Chiang Mai's food is distinctly different from southern Thai food — less coconut milk, more fermented soybean flavours and the northern specialties: khao soi (creamy coconut curry broth with crispy fried noodles on top — the signature Chiang Mai dish), sai oua (northern sausage), nam prik noom (green chilli dip with vegetables) and larb (minced meat salad). AUD $3–8 for any of these from market stalls or local restaurants.
Chiang Mai Costs
Chiang Mai is one of Southeast Asia's best-value cities. Guesthouse in the Old City: AUD $25–60/night. Quality boutique hotel: AUD $70–150/night. Meal at a local restaurant: AUD $3–10. Cooking class: AUD $40–70. Elephant sanctuary half-day: AUD $70–100. Doi Suthep: AUD $2 entry + transport. Digital nomads specifically choose Chiang Mai for its combination of affordable accommodation and excellent coffee shop co-working infrastructure.
Getting to Chiang Mai from Australia
No direct flights operate from Australia to Chiang Mai. The standard connections: Bangkok (Suvarnabhumi or Don Mueang) with AirAsia, Nok Air or Thai Lion for the 1-hour domestic leg (AUD $25-70 booked ahead), or Singapore with SilkAir/Scoot. The Don Mueang to Chiang Mai route via budget carriers is the cheapest option when routing through Bangkok -- book the domestic leg separately from your international flight. Chiang Mai International Airport is 5km from the old city centre; a metered taxi costs AUD $5-8, Grab is AUD $4-6, and the airport bus (Route R3) costs AUD $1.50.
Chiang Mai by Budget Level
Budget (AUD $45-65/day): guesthouse in the old city AUD $18-30, street food meals AUD $3-6 each, Grab for transport AUD $3-8/day, temple entries free or AUD $1-2, cooking class every few days.

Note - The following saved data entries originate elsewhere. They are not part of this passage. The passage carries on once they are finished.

- ATP [cytosol] + CoA [cytosol] + H+ [periplasm] + Octadecenoate (n-C18:1) [periplasm] => AMP [cytosol] + H+ [cytosol] + Octadecenoyl-CoA (n-C18:1CoA) [cytosol] + Diphosphate [cytosol]. Fatty-acid-CoA ligase (octadecenoate transport via vectoral Co-A coupling), encoded by WP_009375559.1 or WP_009376391.1 or WP_009377421.1.
- H2O + Octadecenoyl-CoA (n-C18:1CoA) => CoA + H+ + Octadecenoate (n-C18:1) in the cytosol. Fatty-acid-CoA thioesterase (octadecenoate), encoded by WP_081590938.1.
- ATP [cytosol] + CoA [cytosol] + H+ [periplasm] + Hexanoate (n-C6:0) [periplasm] => AMP [cytosol] + H+ [cytosol] + Hexanoyl-CoA (n-C6:0CoA) [cytosol] + Diphosphate [cytosol]. Fatty-acid-CoA ligase (hexanoate transport via vectoral Co-A coupling), encoded by WP_009375559.1 or WP_009376391.1 or WP_009377421.1.
- H2O + Hexanoyl-CoA (n-C6:0CoA) => CoA + H+ + Hexanoate (n-C6:0) in the cytosol. Fatty-acid-CoA thioesterase (hexanoate), encoded by WP_081590938.1.
- ATP [cytosol] + CoA [cytosol] + H+ [periplasm] + Octanoate (n-C8:0) [periplasm] => AMP [cytosol] + H+ [cytosol] + Octanoyl-CoA (n-C8:0CoA) [cytosol] + Diphosphate [cytosol]. Fatty-acid-CoA ligase (octanoate transport via vectoral Co-A coupling), encoded by WP_009375559.1 or WP_009376391.1 or WP_009377421.1.
- H2O + Octanoyl-CoA (n-C8:0CoA) => CoA + H+ + Octanoate (n-C8:0) in the cytosol. Fatty-acid-CoA thioesterase (octanoate), encoded by WP_081590938.1.
- Acetyl-CoA + D-Glucosamine 1-phosphate => N-Acetyl-D-glucosamine 1-phosphate + CoA + H+ in the cytosol. Glucosamine-1-phosphate N-acetyltransferase (EC 2.3.1.157), encoded by WP_009374416.1.
- N-Acetyl-D-glucosamine 1-phosphate + H+ + UTP => Diphosphate + UDP-N-acetyl-D-glucosamine in the cytosol. UDP-N-acetylglucosamine diphosphorylase (EC 2.7.7.23), encoded by WP_009374416.1.
- Phosphoenolpyruvate + UDP-N-acetyl-D-glucosamine => Phosphate + UDP-N-acetyl-3-O-(1-carboxyvinyl)-D-glucosamine in the cytosol. UDP-N-acetylglucosamine 1-carboxyvinyltransferase (EC 2.5.1.7), encoded by WP_009375329.1 or murA.
- H+ + NADPH + UDP-N-acetyl-3-O-(1-carboxyvinyl)-D-glucosamine => NADP+ + UDP-N-acetylmuramate in the cytosol. UDP-N-acetylenolpyruvoylglucosamine reductase (EC 1.3.1.98), encoded by WP_081591022.1.
- L-Alanine + ATP + UDP-N-acetylmuramate => ADP + H+ + Phosphate + UDP-N-acetylmuramoyl-L-alanine in the cytosol. UDP-N-acetylmuramoyl-L-alanine synthetase (EC 6.3.2.8), encoded by WP_009379929.1.
- ATP + D-Glutamate + UDP-N-acetylmuramoyl-L-alanine => ADP + H+ + Phosphate + UDP-N-acetylmuramoyl-L-alanyl-D-glutamate in the cytosol. UDP-N-acetylmuramoyl-L-alanyl-D-glutamate synthetase (EC 6.3.2.9), encoded by WP_009379935.1.
- Meso-2,6-Diaminoheptanedioate + ATP + UDP-N-acetylmuramoyl-L-alanyl-D-glutamate => ADP + H+ + Phosphate + UDP-N-acetylmuramoyl-L-alanyl-D-gamma-glutamyl-meso-2,6-diaminopimelate in the cytosol. UDP-N-acetylmuramoyl-L-alanyl-D-glutamyl-meso-2,6-diaminopimelate synthetase (EC 6.3.2.13), encoded by WP_009379940.1.
- D-Glucose 1-phosphate + H+ + UTP => Diphosphate + UDPglucose in the cytosol. UTP-glucose-1-phosphate uridylyltransferase (irreversible) (EC 2.7.7.9), encoded by WP_040341237.1.
- H2O + 2 NAD+ + UDPglucose => 3 H+ + 2 NADH + UDP-D-glucuronate in the cytosol. UDPglucose 6-dehydrogenase (EC 1.1.1.22), encoded by WP_040341484.1.
- D-Fructose 6-phosphate + L-Glutamine => D-Glucosamine 6-phosphate + L-Glutamate in the cytosol. Glutamine-fructose-6-phosphate transaminase (EC 2.6.1.16), encoded by WP_009376538.1 or WP_040341218.1.
- D-Glucosamine 1-phosphate <=> D-Glucosamine 6-phosphate in the cytosol. Phosphoglucosamine mutase (EC 5.4.2.10), encoded by glmM or WP_009377294.1.
- D-Glutamate <=> L-Glutamate in the cytosol. Glutamate racemase (EC 5.1.1.3), encoded by WP_009377505.1.
- H2O + 1D-myo-Inositol 1-phosphate => Myo-Inositol + Phosphate in the cytosol. Myo-inositol 1-phosphatase (EC 3.1.3.25), encoded by WP_009377451.1.
- H2O + Undecaprenyl diphosphate => H+ + Phosphate + Undecaprenyl phosphate in the cytosol. Undecaprenyl-diphosphatase, encoded by WP_009375845.1.
- GDP-D-mannose + H2O => GMP + 2 H+ + D-Mannose 1-phosphate in the cytosol. GDP-mannose phyrophosphatase (EC 3.6.1.21), no gene assigned.
- GDP + H+ + D-Mannose 1-phosphate => GDP-D-mannose + Phosphate in the cytosol. Mannose-1-phosphate guanylyltransferase (GDP) (EC 2.7.7.22), encoded by I6G93_RS07815.

Subsystem: Cell Envelope Biosynthesis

Mid-range (AUD $80-120/day): boutique hotel with pool AUD $45-75, mix of street food and cafes, private driver for day trips AUD $35-50. Comfortable (AUD $130-200/day): 4-star resort near Nimman area, restaurant lunches and dinners, daily activities. The value gap between budget and mid-range in Chiang Mai is enormous -- AUD $50/night buys genuinely lovely accommodation with a pool that would cost four times that in Bangkok''s equivalent neighbourhoods.
The Elephant Nature Park (AUD $90 full day) is the non-negotiable Chiang Mai experience -- book at least two weeks ahead, earlier in school holiday periods. It fills every day and last-minute bookings rarely succeed. The Sunday Walking Street on Wualai Road and Saturday Walking Street on Wualai Road (confusingly different markets) are both worth an evening -- food, crafts, and live music for AUD $15-25 total spending if you eat your way through.
Day Trips from Chiang Mai
The best day trips from Chiang Mai: the Doi Inthanon National Park (Thailand's highest peak at 2,565m, AUD $12 entry, accessible by car or organised tour, AUD $35-50 from guesthouses), with waterfalls and twin pagodas as highlights. Lamphun (30km south, AUD $2 by red songthaew) is Thailand's oldest continuously inhabited city, with Wat Phra That Hariphunchai as one of the country's most revered temples and almost no foreign tourists. Mae Taeng Valley (40km north) is the area's activity hub -- zip-lining, whitewater rafting and elephant bathing experiences are all available here. The White Temple at Wat Rong Khun near Chiang Rai (3 hours north) is best as an overnight rather than a day trip -- it deserves time and the drive through the Mae Kok valley is worth slowing down for.